**EXERCISE:** Word for word, restate the entries below from their first line through the line that contains "- Chst3 (carbohydrate sulfotransferase 3)".

[Items listed in a dataset]
▬▬▬▬▬▬▬▬▬▬

Organism: Mus musculus
Source: MSigDB 2026.2.Mm, Mammalian Phenotype Ontology

Members (45):
- Adgrb2 (adhesion G protein-coupled receptor B2)
- Adra2c (adrenergic receptor, alpha 2c)
- Arhgef10 (Rho guanine nucleotide exchange factor 10)
- Camk2a (calcium/calmodulin-dependent protein kinase II alpha)
- Cer1 (cerberus 1, DAN family BMP antagonist)
- Chst3 (carbohydrate sulfotransferase 3)
- Cry1 (cryptochrome circadian regulator 1)
- Dgkh (diacylglycerol kinase, eta)
- Dntt (deoxynucleotidyltransferase, terminal)
- Fam3d (FAM3 metabolism regulating signaling molecule D)
- Fgf13 (fibroblast growth factor 13)
- Fkbp5 (FK506 binding protein 5)
- Frzb (frizzled-related protein)
- Fzd3 (frizzled class receptor 3)
- Gabbr1 (gamma-aminobutyric acid type B receptor subunit 1)
- Gabbr2 (gamma-aminobutyric acid type B receptor subunit 2)
- Gad2 (glutamic acid decarboxylase 2)
- Garem2 (GRB2 associated regulator of MAPK1 subtype 2)
- Gnpat (glyceronephosphate O-acyltransferase)
- Gpr158 (G protein-coupled receptor 158)
- Grin2b (glutamate receptor, ionotropic, NMDA2B (epsilon 2))
- Hdac4 (histone deacetylase 4)
- Htr2c (5-hydroxytryptamine (serotonin) receptor 2C)
- Lmtk3 (lemur tyrosine kinase 3)
- Lrtm2 (leucine-rich repeats and transmembrane domains 2)
- Ncald (neurocalcin delta)
- Nos1 (nitric oxide synthase 1, neuronal)
- Oprm1 (opioid receptor, mu 1)
- P2rx7 (purinergic receptor P2X, ligand-gated ion channel, 7)
- Pcdh17 (protocadherin 17)
- Pde1b (phosphodiesterase 1B, Ca2+-calmodulin dependent)
- Phf8 (PHD finger protein 8)
- Pianp (PILR alpha associated neural protein)
- Pitx3 (paired-like homeodomain transcription factor 3)
- Ppp1r9b (protein phosphatase 1, regulatory subunit 9B)
- Rnf180 (ring finger protein 180)
- Slc12a6 (solute carrier family 12, member 6)
- Slitrk2 (SLIT and NTRK-like family, member 2)
- St3gal4 (ST3 beta-galactoside alpha-2,3-sialyltransferase 4)
- Tac1 (tachykinin 1)
- Tafa2 (TAFA chemokine like family member 2)
- Uchl1 (ubiquitin carboxy-terminal hydrolase L1)
- Wfs1 (wolframin ER transmembrane glycoprotein)
- Zfp521 (zinc finger protein 521)
- Zzef1 (zinc finger, ZZ-type with EF hand domain 1)

Gene list: MP_DECREASED_DEPRESSION_RELATED_BEHAVIOR
reduced responses to a stressful situation or stimulus, or increased tendency to seek pleasurable stimuli
Exact source: MP:0014413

▬▬▬▬▬▬▬▬▬▬

**COMPLETED TASK:**
Organism: Mus musculus
Source: MSigDB 2026.2.Mm, Mammalian Phenotype Ontology

Members (45):
- Adgrb2 (adhesion G protein-coupled receptor B2)
- Adra2c (adrenergic receptor, alpha 2c)
- Arhgef10 (Rho guanine nucleotide exchange factor 10)
- Camk2a (calcium/calmodulin-dependent protein kinase II alpha)
- Cer1 (cerberus 1, DAN family BMP antagonist)
- Chst3 (carbohydrate sulfotransferase 3)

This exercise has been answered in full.